(RECORDS SHOWN)

SRR9219860.asm1 (Gibbons-Lab/2021_microbiome_course_data): Membrane bioenergetics
Organism: an organism or community that the file does not name
5 reactions and 16 genes.
The model file names no subsystems; reactions are grouped by the subsystem or pathway that their identifiers have in BiGG, VMH, KEGG or MetaCyc.

reaction | equation | compartment | EC | gene rule | PMID
CYTB_B2: Menaquinol oxidase  71 protons | 2 H+ [cytosol] + Menaquinol 7 [cytosol] + 0.5 O2 [cytosol] => H2O [cytosol] + 2 H+ [extracellular space] + Menaquinone 7 [cytosol] | several | - | (k141_1592_140 and k141_263_38) or (k141_2386_115 and k141_2386_116) or (k141_1592_140 and k141_263_38 and k141_932_21 and k141_932_22) | -
CYTB_B3: Menauinol oxidase  72 protons | 4 H+ [cytosol] + Menaquinol 7 [cytosol] + 0.5 O2 [cytosol] => H2O [cytosol] + 4 H+ [extracellular space] + Menaquinone 7 [cytosol] | several | - | k141_1655_1 and k141_2386_114 and k141_2386_115 and k141_2386_116 | -
FMNRy: FMN reductase  NADPH dependent | FMN C17H19N4O9P + H+ + NADPH => Flavin mononucleotide reduced C17H21N4O9P + NADP+ | cytosol | - | k141_373_36 | -
HEMEOS_1: Heme O synthase | Farnesyl diphosphate + H2O + Protoheme => Heme O C49H56FeN4O5 + Diphosphate | cytosol | 2.5.1.- | k141_2386_118 | -
NTR3B: Nitrate reductase | 2 H+ [cytosol] + Menaquinol 7 [cytosol] + Nitrate [cytosol] => H2O [cytosol] + 2 H+ [extracellular space] + Menaquinone 7 [cytosol] + Nitrite [cytosol] | several | - | k141_1271_168 or (k141_1271_168 and k141_701_59) or (k141_1276_30 and k141_360_62 and k141_360_64) or (k141_1276_30 and k141_360_62 and k141_360_65) | -

Genes: k141_1592_140, k141_263_38, k141_2386_115, k141_2386_116, k141_932_21, k141_932_22, k141_1655_1, k141_2386_114, k141_373_36, k141_2386_118, k141_1271_168, k141_701_59, k141_1276_30, k141_360_62, k141_360_64, k141_360_65
Amino Acid Metabolism in an organism or community that the file does not name
Subsystem of SRR9222218.asm1 (Gibbons-Lab/2021_microbiome_course_data), a genome-scale metabolic model of an organism or community that the file does not name. It holds 45 reactions and 19 genes.
The model file names no subsystems; reactions are grouped by the subsystem or pathway that their identifiers have in BiGG, VMH, KEGG or MetaCyc.

1. 2-Acetolactate methylmutase
   (S)-2-Acetolactate → 2-Oxo-3-hydroxyisovalerate  (cytosol)
   Genes: k141_213_7

2. (R)-2,3-Dihydroxy-3-methylbutanoate:NADP+ oxidoreductase
   (R)-2,3-Dihydroxy-3-methylbutanoate + NADP+ ⇌ 2-Oxo-3-hydroxyisovalerate + H+ + NADPH  (cytosol)
   Genes: k141_213_7

3. 2 methylbutanal dehydrogenase acid forming
   2 methylbutyraldehyde + H2O + NAD+ ⇌ 2 methyl butanoic acid + 2 H+ + NADH  (cytosol)

4. Acetolactate synthase, EC 2.2.1.6
   (S)-2-Acetolactate + Thiamine diphosphate ⇌ Hydroxy ethyl Thiamin diphosphate + Pyruvate  (cytosol)
   Genes: k141_213_9

5. O3-Acetyl-L-serine acetate-lyase (adding hydrogen sulfide)
   O-Acetyl-L-serine + Reduced thioredoxin + Thiosulfate → Acetate + L-Cysteine + Sulfite + Oxidized thioredoxin + H+  (cytosol)
   Genes: k141_22_2

6. Aspartate transaminase
   2-Oxoglutarate + L-Cysteine → L-Glutamate + Mercaptopyruvate  (cytosol)
   Genes: k141_5_5

7. Aminopeptidase
   Ala L glu L + H2O ⇌ L-Alanine + L-Glutamate  (cytosol)
   Genes: k141_210_6

8. Aminopeptidase
   Ala-Gln + H2O ⇌ L-Alanine + L-Glutamine  (cytosol)
   Genes: k141_210_6

9. Aminopeptidase
   Ala L asp L + H2O ⇌ L-Alanine + L-Aspartate  (cytosol)
   Genes: k141_210_6

10. Aminopeptidase
   H2O + H+ + Met L ala L C8H16N2O3S ⇌ L-Alanine + L-Methionine  (cytosol)
   Genes: k141_210_6

11. Aminopeptidase
   Ala-L-Thr-L + H2O ⇌ L-Alanine + L-Threonine  (cytosol)
   Genes: k141_210_6

12. Aminopeptidase
   L-alanylglycine + H2O ⇌ L-Alanine + Glycine  (cytosol)
   Genes: k141_210_6

13. Aminopeptidase
   Ala-Leu + H2O ⇌ L-Alanine + L-Leucine  (cytosol)
   Genes: k141_210_6

14. Aminopeptidase
   Ala-His + H2O ⇌ L-Alanine + L-Histidine  (cytosol)
   Genes: k141_210_6

15. Gly-Leu aminopeptidase
   Gly-Leu + H2O ⇌ Glycine + L-Leucine + H+  (cytosol)
   Genes: k141_210_6

16. Aminopeptidase
   Gly asn L + H2O ⇌ L-Asparagine + Glycine  (cytosol)
   Genes: k141_210_6

17. Aminopeptidase
   Gly asp L + H2O ⇌ L-Aspartate + Glycine  (cytosol)
   Genes: k141_210_6

18. Argininosuccinate synthase, reversible
   L-Aspartate + ATP + L-Citrulline → AMP + N(omega)-(L-Arginino)succinate + Diphosphate + H+  (cytosol)
   Genes: k141_209_18

19. L-Aspartate 2-oxoglutarate aminotransferase
   L-Arogenate + Oxaloacetate ⇌ L-Aspartate + Prephenate + H+  (cytosol)
   Genes: k141_210_46

20. Aminopeptidase
   Gly-Gln + H2O ⇌ L-Glutamine + Glycine  (cytosol)
   Genes: k141_210_6

21. Carbamoyl-phosphate synthase (glutamine-hydrolysing)
   2 ATP + L-Glutamine + H2O + Bicarbonate → 2 ADP + Carbamoyl phosphate + L-Glutamate + 2 H+ + Phosphate  (cytosol)
   Genes: k141_237_87 and k141_237_88

22. Aminopeptidase
   Gly glu L + H2O ⇌ L-Glutamate + Glycine  (cytosol)
   Genes: k141_210_6

23. Aminopeptidase
   Gly-Met + H2O ⇌ Glycine + L-Methionine  (cytosol)
   Genes: k141_210_6

24. Gly-Cys aminopeptidase
   Gly-Cys + H2O ⇌ L-Cysteine + Glycine + H+  (cytosol)
   Genes: k141_210_6

25. Gly-Phe aminopeptidase
   Gly-Phe + H2O ⇌ Glycine + L-Phenylalanine + H+  (cytosol)
   Genes: k141_210_6

26. Gly-Try aminopeptidase
   Gly-Tyr + H2O ⇌ Glycine + L-Tyrosine + H+  (cytosol)
   Genes: k141_210_6

27. Aminopeptidase
   Gly pro L C7H12N2O3 + H2O → Glycine + H+ + L-Proline  (cytosol)
   Genes: k141_210_6

28. Aminopeptidase
   H2O + Proline-histidine-glutamine tripeptide → L-Glutamate + L-Histidine + L-Proline  (cytosol)
   Genes: k141_210_6

29. Aminopeptidase
   H2O + Lysine-glutamine-glycine tripeptide → L-Glutamate + Glycine + L-Lysine  (cytosol)
   Genes: k141_210_6

30. Aminopeptidase
   Glycine-glycine-glutamine tripeptide + H2O → L-Glutamine + 2 Glycine  (cytosol)
   Genes: k141_210_6

31. Aminopeptidase
   H2O + Serine-glutamine-glycine tripeptide → L-Glutamate + Glycine + L-Serine  (cytosol)
   Genes: k141_210_6

32. Chorismate synthase
   5-O-(1-Carboxyvinyl)-3-phosphoshikimate → Chorismate + Phosphate  (cytosol)
   Genes: k141_195_4

33. Cystathionine gamma-lyase
   O-Acetyl-L-serine + L-Homocysteine → Acetate + L-Cystathionine + H+  (cytosol)
   Genes: k141_71_29

34. 3-deoxy-D-arabino-heptulosonate 7-phosphate synthetase
   D-Erythrose 4-phosphate + H2O + Phosphoenolpyruvate → 2-Dehydro-3-deoxy-D-arabino-heptonate 7-phosphate + Phosphate  (cytosol)
   Genes: k141_112_15

35. 3-dehydroquinate synthase
   2-Dehydro-3-deoxy-D-arabino-heptonate 7-phosphate → 3-Dehydroquinate + Phosphate  (cytosol)
   Genes: k141_195_3

36. Homoserine kinase
   ATP + L-Homoserine → ADP + O-Phospho-L-homoserine + H+  (cytosol)
   Genes: k141_217_22

37. 3-isopropylmalate dehydrogenase
   3-Carboxy-2-hydroxy-4-methylpentanoate + NAD+ → (2S)-2-isopropyl-3-oxosuccinate + H+ + NADH  (cytosol)
   Genes: k141_67_38

38. (2S)-2-isopropyl-3-oxosuccinate decarboxylation (spontaneous)
   (2S)-2-isopropyl-3-oxosuccinate + H+ → 4-Methyl-2-oxopentanoate + CO2  (cytosol)

39. LL-diaminopimelate aminotransferase, EC 2.6.1.83
   LL-2,6-Diaminoheptanedioate + 2-Oxoglutarate → L-Glutamate + H2O + H+ + 2,3,4,5-Tetrahydrodipicolinate  (cytosol)
   Genes: k141_237_71

40. L-Histidinol NAD oxidoreductase
   L-Histidinol + NAD+ → H+ + L-Histidinal + NADH  (cytosol)
   Genes: k141_180_25

41. L-Histidinal NAD oxidoreductase
   H2O + L-Histidinal + NAD+ → 2 H+ + L-Histidine + NADH  (cytosol)
   Genes: k141_180_25

42. Phosphoribosyl-ATP pyrophosphatase
   H2O + 1-(5-Phosphoribosyl)-ATP → Diphosphate + 1-(5-Phosphoribosyl)-AMP + H+  (cytosol)
   Genes: k141_180_17

43. 2 oxobutanoyl coa phosphotransacetylation
   2-Methylbutanoyl-CoA + Phosphate → 2 methylbutanoyl p + CoA  (cytosol)

44. 2 methylbutanoyl p acyl kinase
   2 methylbutanoyl p + ADP → 2 methyl butanoic acid + ATP  (cytosol)
   Genes: k141_202_4

45. Phenylpyruvate oxidation chemical
   O2 + Phenylpyruvate → Benzaldehyde + H+ + Oxalate  (cytosol)

Genes: k141_213_7, k141_202_4, k141_213_9, k141_22_2, k141_210_6, k141_209_18, k141_5_5, k141_237_87, k141_237_88, k141_195_4, k141_71_29, k141_112_15, k141_195_3, k141_217_22, k141_67_38, k141_210_46, k141_237_71, k141_180_25, k141_180_17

(End RECORDS SHOWN)

▶ **ASSIGNMENT**:
What you return must be an exact retyping of the lines above starting at the line with "Ala-L-Thr-L + H2O" and ending at the line with "21. Carbamoyl-phosphate synthase", and nothing besides.

▶ **SOLUTION TO THIS TASK**:
   Ala-L-Thr-L + H2O ⇌ L-Alanine + L-Threonine  (cytosol)
   Genes: k141_210_6

12. Aminopeptidase
   L-alanylglycine + H2O ⇌ L-Alanine + Glycine  (cytosol)
   Genes: k141_210_6

13. Aminopeptidase
   Ala-Leu + H2O ⇌ L-Alanine + L-Leucine  (cytosol)
   Genes: k141_210_6

14. Aminopeptidase
   Ala-His + H2O ⇌ L-Alanine + L-Histidine  (cytosol)
   Genes: k141_210_6

15. Gly-Leu aminopeptidase
   Gly-Leu + H2O ⇌ Glycine + L-Leucine + H+  (cytosol)
   Genes: k141_210_6

16. Aminopeptidase
   Gly asn L + H2O ⇌ L-Asparagine + Glycine  (cytosol)
   Genes: k141_210_6

17. Aminopeptidase
   Gly asp L + H2O ⇌ L-Aspartate + Glycine  (cytosol)
   Genes: k141_210_6

18. Argininosuccinate synthase, reversible
   L-Aspartate + ATP + L-Citrulline → AMP + N(omega)-(L-Arginino)succinate + Diphosphate + H+  (cytosol)
   Genes: k141_209_18

19. L-Aspartate 2-oxoglutarate aminotransferase
   L-Arogenate + Oxaloacetate ⇌ L-Aspartate + Prephenate + H+  (cytosol)
   Genes: k141_210_46

20. Aminopeptidase
   Gly-Gln + H2O ⇌ L-Glutamine + Glycine  (cytosol)
   Genes: k141_210_6

21. Carbamoyl-phosphate synthase (glutamine-hydrolysing)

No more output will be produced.